**Work request**.
Would you return, word for word, the lines of the data below from the line with "LATS1, STAT3, VEGFA" through the line with "Study: PMC6102867", and no others?

**Data supplied**.
* * *

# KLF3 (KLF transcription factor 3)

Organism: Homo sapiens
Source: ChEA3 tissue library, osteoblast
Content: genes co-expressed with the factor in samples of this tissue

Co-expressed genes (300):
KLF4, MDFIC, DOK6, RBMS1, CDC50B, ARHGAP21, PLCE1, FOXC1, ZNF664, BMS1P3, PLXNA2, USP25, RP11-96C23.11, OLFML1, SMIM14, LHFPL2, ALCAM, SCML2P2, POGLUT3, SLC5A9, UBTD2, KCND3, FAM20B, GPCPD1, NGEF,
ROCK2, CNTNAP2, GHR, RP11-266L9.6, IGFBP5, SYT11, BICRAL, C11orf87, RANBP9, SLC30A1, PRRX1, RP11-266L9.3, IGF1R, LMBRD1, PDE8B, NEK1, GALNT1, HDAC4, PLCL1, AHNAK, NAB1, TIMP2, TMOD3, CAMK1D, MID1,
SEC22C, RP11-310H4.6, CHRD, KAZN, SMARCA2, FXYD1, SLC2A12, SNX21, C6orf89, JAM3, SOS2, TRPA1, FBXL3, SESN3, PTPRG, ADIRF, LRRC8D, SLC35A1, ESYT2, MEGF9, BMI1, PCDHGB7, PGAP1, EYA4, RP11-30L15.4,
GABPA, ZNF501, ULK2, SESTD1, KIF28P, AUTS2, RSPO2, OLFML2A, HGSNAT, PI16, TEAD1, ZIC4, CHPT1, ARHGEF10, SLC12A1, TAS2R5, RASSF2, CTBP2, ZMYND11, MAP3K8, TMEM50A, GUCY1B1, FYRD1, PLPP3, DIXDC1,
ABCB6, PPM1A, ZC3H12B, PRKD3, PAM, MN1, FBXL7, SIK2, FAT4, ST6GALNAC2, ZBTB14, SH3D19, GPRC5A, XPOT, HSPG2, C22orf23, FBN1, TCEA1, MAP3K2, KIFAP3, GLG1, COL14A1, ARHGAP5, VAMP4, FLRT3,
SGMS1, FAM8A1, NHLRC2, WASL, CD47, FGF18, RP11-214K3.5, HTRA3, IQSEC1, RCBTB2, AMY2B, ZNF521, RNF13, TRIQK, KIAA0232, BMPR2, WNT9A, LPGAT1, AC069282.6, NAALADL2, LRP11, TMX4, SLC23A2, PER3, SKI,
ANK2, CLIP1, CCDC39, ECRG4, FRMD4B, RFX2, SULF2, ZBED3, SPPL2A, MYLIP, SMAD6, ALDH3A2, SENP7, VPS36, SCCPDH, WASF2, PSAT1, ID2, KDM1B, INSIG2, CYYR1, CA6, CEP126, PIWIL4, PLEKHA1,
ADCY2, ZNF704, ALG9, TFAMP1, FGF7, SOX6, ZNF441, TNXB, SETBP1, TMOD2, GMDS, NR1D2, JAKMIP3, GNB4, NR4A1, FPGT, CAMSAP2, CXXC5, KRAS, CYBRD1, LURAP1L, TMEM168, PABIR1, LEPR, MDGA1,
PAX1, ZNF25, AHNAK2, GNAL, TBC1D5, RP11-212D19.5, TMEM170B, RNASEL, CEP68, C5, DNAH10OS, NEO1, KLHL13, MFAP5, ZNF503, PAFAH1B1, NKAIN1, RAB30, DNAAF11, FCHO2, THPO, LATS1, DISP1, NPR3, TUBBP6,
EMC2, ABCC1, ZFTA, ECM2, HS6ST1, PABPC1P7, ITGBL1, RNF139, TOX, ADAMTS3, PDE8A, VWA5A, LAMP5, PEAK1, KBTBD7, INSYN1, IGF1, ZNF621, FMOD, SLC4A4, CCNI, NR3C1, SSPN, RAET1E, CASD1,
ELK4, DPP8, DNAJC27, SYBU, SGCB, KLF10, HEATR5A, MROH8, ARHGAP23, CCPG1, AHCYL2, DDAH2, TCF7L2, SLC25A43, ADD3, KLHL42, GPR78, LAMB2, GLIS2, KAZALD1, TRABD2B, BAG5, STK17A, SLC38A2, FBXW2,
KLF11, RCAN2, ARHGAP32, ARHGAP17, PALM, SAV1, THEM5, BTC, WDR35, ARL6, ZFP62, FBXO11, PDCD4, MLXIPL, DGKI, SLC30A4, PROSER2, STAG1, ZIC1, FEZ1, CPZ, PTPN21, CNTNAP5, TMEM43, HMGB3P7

* * *

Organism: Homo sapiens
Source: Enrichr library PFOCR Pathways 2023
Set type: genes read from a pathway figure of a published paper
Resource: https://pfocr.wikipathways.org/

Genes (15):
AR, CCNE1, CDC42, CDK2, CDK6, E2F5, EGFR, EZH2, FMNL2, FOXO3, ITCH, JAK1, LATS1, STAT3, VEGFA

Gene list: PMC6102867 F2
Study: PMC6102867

* * *

**Output for this task**.
AR, CCNE1, CDC42, CDK2, CDK6, E2F5, EGFR, EZH2, FMNL2, FOXO3, ITCH, JAK1, LATS1, STAT3, VEGFA

Gene list: PMC6102867 F2
Study: PMC6102867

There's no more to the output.